= Pierre Haffner =

20th century French film critic

Pierre Haffner (1943–2000) was a French film critic, "one of the first French critics to seriously study African film".

==Life==
Pierre Haffner was born in Mulhouse.
In the 1970s he lived in Zaire, becoming an expert in the cinema of Zaire. In November 1977 he interviewed his friend Ousmane Sembène in Kinshasa.

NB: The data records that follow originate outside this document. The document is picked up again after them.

- the compound affects the reaction [PTH protein results in decreased expression of TNFRSF11B mRNA] (PMID 29447955)
- the compound affects the reaction [PTH protein results in increased expression of WNT10B mRNA] (PMID 29447955)
- [the compound co-treated with PTH protein] results in increased expression of TNFSF11 mRNA (PMID 32156525)
- the compound inhibits the reaction [PTH protein results in increased expression of PTH1R mRNA] (PMID 29447955)
- the compound inhibits the reaction [PTH protein results in increased expression of TNFSF11 protein] (PMID 29447955)
- the compound promotes the reaction [PTH protein results in decreased expression of SOST mRNA] (PMID 29447955)
- [the compound results in increased susceptibility to PTH protein] which results in increased expression of TNFSF11 mRNA (PMID 29447955)
- 4,6-dimorpholino-N-(4-nitrophenyl)-1,3,5-triazin-2-amine inhibits the reaction [the compound results in decreased phosphorylation of RPS6KB1 protein] (PMID 34536393)
- Resveratrol inhibits the reaction [the compound results in decreased expression of RUNX2 protein] (PMID 36063856)
- [the compound co-treated with Aluminum Chloride] results in increased expression of RUNX2 mRNA (PMID 21560300)
- the compound results in increased phosphorylation of and results in increased activity of SIRT1 protein (PMID 24296261)
- Thioctic Acid inhibits the reaction [the compound results in decreased expression of SIRT1 mRNA] (PMID 37739047)
- [the compound results in increased abundance of Fluorides] which results in decreased expression of SIRT3 protein (PMID 34780879)
- Thioctic Acid inhibits the reaction [the compound results in decreased expression of SIRT3 mRNA] (PMID 37739047)
- Grape Seed Proanthocyanidins inhibits the reaction [the compound results in decreased expression of SLC40A1 mRNA] (PMID 29743442)
- Grape Seed Proanthocyanidins inhibits the reaction [the compound results in decreased expression of SLC40A1 protein] (PMID 29743442)
- [4-(5-benzo(1,3)dioxol-5-yl-4-pyridin-2-yl-1H-imidazol-2-yl)benzamide co-treated with the compound] results in decreased phosphorylation of SMAD3 protein (PMID 29127033)
- 4-(5-benzo(1,3)dioxol-5-yl-4-pyridin-2-yl-1H-imidazol-2-yl)benzamide inhibits the reaction [the compound results in increased expression of SMAD3 mRNA] (PMID 29127033)
- [the compound results in increased abundance of Fluorides] which results in decreased activity of and results in increased acetylation of SOD2 protein (PMID 34780879)
- 4,6-dimorpholino-N-(4-nitrophenyl)-1,3,5-triazin-2-amine inhibits the reaction [the compound results in decreased expression of SOX9 mRNA] (PMID 34536393)
- 4,6-dimorpholino-N-(4-nitrophenyl)-1,3,5-triazin-2-amine inhibits the reaction [the compound results in decreased expression of SOX9 protein] (PMID 34536393)
- [the compound co-treated with Aluminum Chloride] results in increased expression of SP7 mRNA (PMID 21560300)
- 4,6-dimorpholino-N-(4-nitrophenyl)-1,3,5-triazin-2-amine inhibits the reaction [the compound results in decreased expression of SQSTM1 protein] (PMID 34536393)
- TGFB1 protein promotes the reaction [the compound results in decreased expression of SQSTM1 mRNA] (PMID 29505816)
- TGFB1 protein promotes the reaction [the compound results in decreased expression of SQSTM1 protein] (PMID 29505816)
- 4-(5-benzo(1,3)dioxol-5-yl-4-pyridin-2-yl-1H-imidazol-2-yl)benzamide inhibits the reaction [the compound results in increased expression of TGFBR2 mRNA] (PMID 29127033)
- the compound inhibits the reaction [4-(5-benzo(1,3)dioxol-5-yl-4-pyridin-2-yl-1H-imidazol-2-yl)benzamide results in increased expression of TNFSF11 protein] (PMID 29127033)
- 2-(2-(4-heptylphenyl)ethyl)-6-hydroxy-benzoic acid inhibits the reaction [the compound results in increased acetylation of TRP53 protein] (PMID 31927229)
- anacardic acid inhibits the reaction [the compound results in increased acetylation of TRP53 protein] (PMID 31927229)
- [sodium arsenite results in increased abundance of Arsenic] promotes the reaction [[the compound results in increased abundance of Fluorides] which results in increased expression of TRP53 mRNA] (PMID 35714946)
- [the compound results in increased abundance of Fluorides] promotes the reaction [[sodium arsenite results in increased abundance of Arsenic] which results in increased expression of TRP53 mRNA] (PMID 35714946)
Curated chemical-gene interactions, Comparative Toxicogenomics Database
Organism: Homo sapiens

The compound results in decreased expression of mRNA:
- ACACA, FASN, SREBF1 (PMID 29458019)

The compound results in increased expression of mRNA:
- ACOX1, PPARA (PMID 29458019)

Effects on cell and tissue processes:
- the compound results in decreased lipid biosynthetic process, in Hep G2 Cells (PMID 29458019)

Compound: Raffinose (MeSH D011887)
microRNA: hsa-miR-302c-5p
Species: Homo sapiens
Database: miRTarBase
Content: experimentally tested microRNA to target interactions; genes are those of the organism named

Repressed targets with strong evidence (1):
- MAP4K4 (mitogen-activated protein kinase kinase kinase kinase 4): Immunofluorescence, Luciferase reporter assay, qRT-PCR, Western blot; PMID 26602079

Weak evidence from HITS-CLIP, PMID 19536157 (11):
TMEM218, HSPA4, FAM13A, SIGLEC14, TXNDC17, ATP9A, XRCC2, CCDC71L, SLC16A1, ASB11, PEX11A

Weak evidence from HITS-CLIP, PMID 21572407 (1):
PPP1R3D

Weak evidence from HITS-CLIP, PMID 23313552 (5):
- CNEP1R1 (CTD nuclear envelope phosphatase 1 regulatory subunit 1)
- IER3IP1 (immediate early response 3 interacting protein 1)
- KMT2A (lysine methyltransferase 2A)
- RDH13 (retinol dehydrogenase 13)
- WASL (WASP like actin nucleation promoting factor)

Weak evidence from HITS-CLIP, PMID 23824327 (32):
ARIH1 CEP97 CHCHD7 CRLS1 DIP2C ETF1 FANCC GABRB1 GAPVD1 GDPGP1 GGCX HIC2 HOXD12 LHX1 MYLIP NRIP3 PLCL1 POFUT4 PRKAA2 SIX3 SMPD1 SNX24 TMEM79 TNPO2 TRIM44
ULK2 USP27X ZBTB38 ZNF175 ZNF550 ZNF638 ZPR1

Weak evidence from HITS-CLIP, PMID 24906430 (1):
SATB1

Weak evidence from HITS-CLIP, PMID 27418678 (4):
- VCAN (versican)
- CADM1 (cell adhesion molecule 1)
- DFFA (DNA fragmentation factor subunit alpha)
- ZYG11B (zyg-11 family member B, cell cycle regulator)

Weak evidence from PAR-CLIP, PMID 20371350 (18):
- DHRS13 (dehydrogenase/reductase 13)
- NRARP (NOTCH regulated ankyrin repeat protein)
- EIF4A2 (eukaryotic translation initiation factor 4A2)
- FLVCR1 (FLVCR choline and heme transporter 1)
- MOCS2 (molybdenum cofactor synthesis 2)
- GPATCH8 (G-patch domain containing 8)
- LCLAT1 (lysocardiolipin acyltransferase 1)
- MATR3 (matrin 3)
- ACVR2A (activin A receptor type 2A)
- CBY1 (chibby 1, beta catenin antagonist)
- UBE2V2 (ubiquitin conjugating enzyme E2 V2)
- TFAP2A (transcription factor AP-2 alpha)
- MLLT10 (MLLT10 histone lysine methyltransferase DOT1L cofactor)
- RACGAP1 (Rac GTPase activating protein 1)
- RCC2 (regulator of chromosome condensation 2)
- ZNF780A (zinc finger protein 780A)
- PHF13 (PHD finger protein 13)
- HNRNPDL (heterogeneous nuclear ribonucleoprotein D like)

Weak evidence from PAR-CLIP, PMID 21572407 (19):
- GGA3 (golgi associated, gamma adaptin ear containing, ARF binding protein 3)
- UBE2H (ubiquitin conjugating enzyme E2 H)
- FOXC1 (forkhead box C1)
- NUP50 (nucleoporin 50)
- GFPT1 (glutamine--fructose-6-phosphate transaminase 1)
- RAB10 (RAB10, member RAS oncogene family)
- NUCKS1 (nuclear casein kinase and cyclin dependent kinase substrate 1)
- SH3GLB1 (SH3 domain containing GRB2 like, endophilin B1)
- MED10 (mediator complex subunit 10)
- ASF1A (anti-silencing function 1A histone chaperone)
- PDCD10 (programmed cell death 10)
- ZNF367 (zinc finger protein 367)
- TRIM59 (tripartite motif containing 59)
- CBX4 (chromobox 4)
- SLC25A46 (solute carrier family 25 member 46)
- LIN7C (lin-7 cell polarity scaffold C)
- MRFAP1 (Morf4 family associated protein 1)
- INTS2 (integrator complex subunit 2)
- CREBBP (CREB binding lysine acetyltransferase)

Weak evidence from PAR-CLIP, PMID 22012620 (17):
- AGO2 (argonaute RISC catalytic component 2)
- AREL1 (apoptosis resistant E3 ubiquitin protein ligase 1)
- ATXN7L1 (ataxin 7 like 1)
- CASP16P (caspase 16, pseudogene)
- CDK6 (cyclin dependent kinase 6)
- DDX6 (DEAD-box helicase 6)
- FKBP9 (FKBP prolyl isomerase 9)
- GMDS (GDP-mannose 4,6-dehydratase)
- MRPL36 (mitochondrial ribosomal protein L36)
- NOM1 (nucleolar protein with MIF4G domain 1)
- PSPC1 (paraspeckle component 1)
- PTPN14 (protein tyrosine phosphatase non-receptor type 14)
- RBM48 (RNA binding motif protein 48)
- SAR1B (secretion associated Ras related GTPase 1B)
- TAF1D (TATA-box binding protein associated factor, RNA polymerase I subunit D)
- TNRC6A (trinucleotide repeat containing adaptor 6A)
- WASF3 (WASP family member 3)

Weak evidence from PAR-CLIP, PMID 22100165 (2):
EML6, NDST4

Weak evidence from PAR-CLIP, PMID 22291592 (1):
- MAF (MAF bZIP transcription factor)

Weak evidence from PAR-CLIP, PMID 23446348 (13):
PHKA1 GPCPD1 MORF4L1 SRSF4 SHC4 PNISR ARID1B PSMA2 CALM2 MAP3K21 RAN KMO MTHFD2

Weak evidence from PAR-CLIP, PMID 23592263 (11):
MYCBP, EML4, BACE2, YRDC, FKBP5, NDUFB5, ITCH, NAA50, EIF5AL1, PRR14L, FNDC3A

Weak evidence from PAR-CLIP, PMID 24398324 (5):
PLCG1 SECISBP2L EPHA2 RNF6 CCNL1

Weak evidence from PAR-CLIP, PMID 26701625 (1):
EREG

Weak evidence from PAR-CLIP, PMID 27292025 (2):
FAM227A, MYO18A
RHEA:62092: 1,2-di-(9Z-octadecenoyl)-sn-glycero-3-diphosphate + H2O = 1,2-di-(9Z-octadecenoyl)-sn-glycero-3-phosphate + phosphate + H(+)

Left side:
- 1,2-di-(9Z-octadecenoyl)-sn-glycero-3-diphosphate [1,2-dioleoyl-sn-glycero-3-diphosphate(3−)]: CHEBI:145439; formula C39H71O11P2, charge -3; SMILES CCCCCCCC/C=C\CCCCCCCC(=O)OC[C@H](COP(=O)([O-])OP(=O)([O-])[O-])OC(=O)CCCCCCC/C=C\CCCCCCCC
- H2O [water]: CHEBI:15377; formula H2O, charge 0; SMILES O
Right side:
- 1,2-di-(9Z-octadecenoyl)-sn-glycero-3-phosphate [1,2-dioleoyl-sn-glycero-3-phosphate(2−)]: CHEBI:74546; formula C39H71O8P, charge -2; SMILES CCCCCCCC/C=C\CCCCCCCC(=O)OC[C@H](COP(=O)([O-])[O-])OC(=O)CCCCCCC/C=C\CCCCCCCC
- phosphate [hydrogenphosphate]: CHEBI:43474; formula HO4P, charge -2; SMILES O=P([O-])([O-])O
- H(+) [hydron]: CHEBI:15378; formula H, charge 1; SMILES [H+]
Reaction SMILES (left to right): [H][C@@](COC(=O)CCCCCCC/C=C\CCCCCCCC)(COP(=O)([O-])OP(=O)([O-])[O-])OC(=O)CCCCCCC/C=C\CCCCCCCC.[H]O[H]>>CCCCCCCC/C=C\CCCCCCCC(=O)OC[C@H](COP(=O)([O-])[O-])OC(=O)CCCCCCC/C=C\CCCCCCCC.O=P([O-])([O-])O.[H+]
Status: approved, chemically balanced.
Gene Ontology function: GO:0000810 diacylglycerol diphosphate phosphatase activity
Specific form of: a 1,2-diacyl-sn-glycerol 3-diphosphate + H2O = a 1,2-diacyl-sn-glycero-3-phosphate + phosphate + H(+) (RHEA:27449)

Literature: PMID:10359651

He died of cancer on 12 November 2000.

==Works==
- Essai sur les fondements du cinéma africain. Abidjan: Les nouvelles éditions africaines, 1976.
- Palabres sur le cinématographe: initiation au cinéma, Kinshasa: Presses africaines, 1978.
- 'Entretien avec le père Alexandre Van den Heuvel', Afrique littéraire et artistique, No. 48, 1978, p. 88
- 'Jean Rouch jugé par six cinéaste d’Áfrique noire: Safi Faye, Daniel Kamwa, Rihard de Medeiros, Moussa Yoro Bathily, Oumarou Ganda et Inoussa Ousseini.' Jean Rouch, un griot gaulois. CinéAction, No. 17, 1982.
- Petit à Petit en question: le film de Jean Rouch discuté dans deux ciné-clubs d’Afrique noire. CinéAction, No. 17, 1982.
- Jean Renoir. Paris: Rivages, 1987
- (with André Gardies) Regards sur le cinéma négro-africain. Brussels: OCIC, 1987.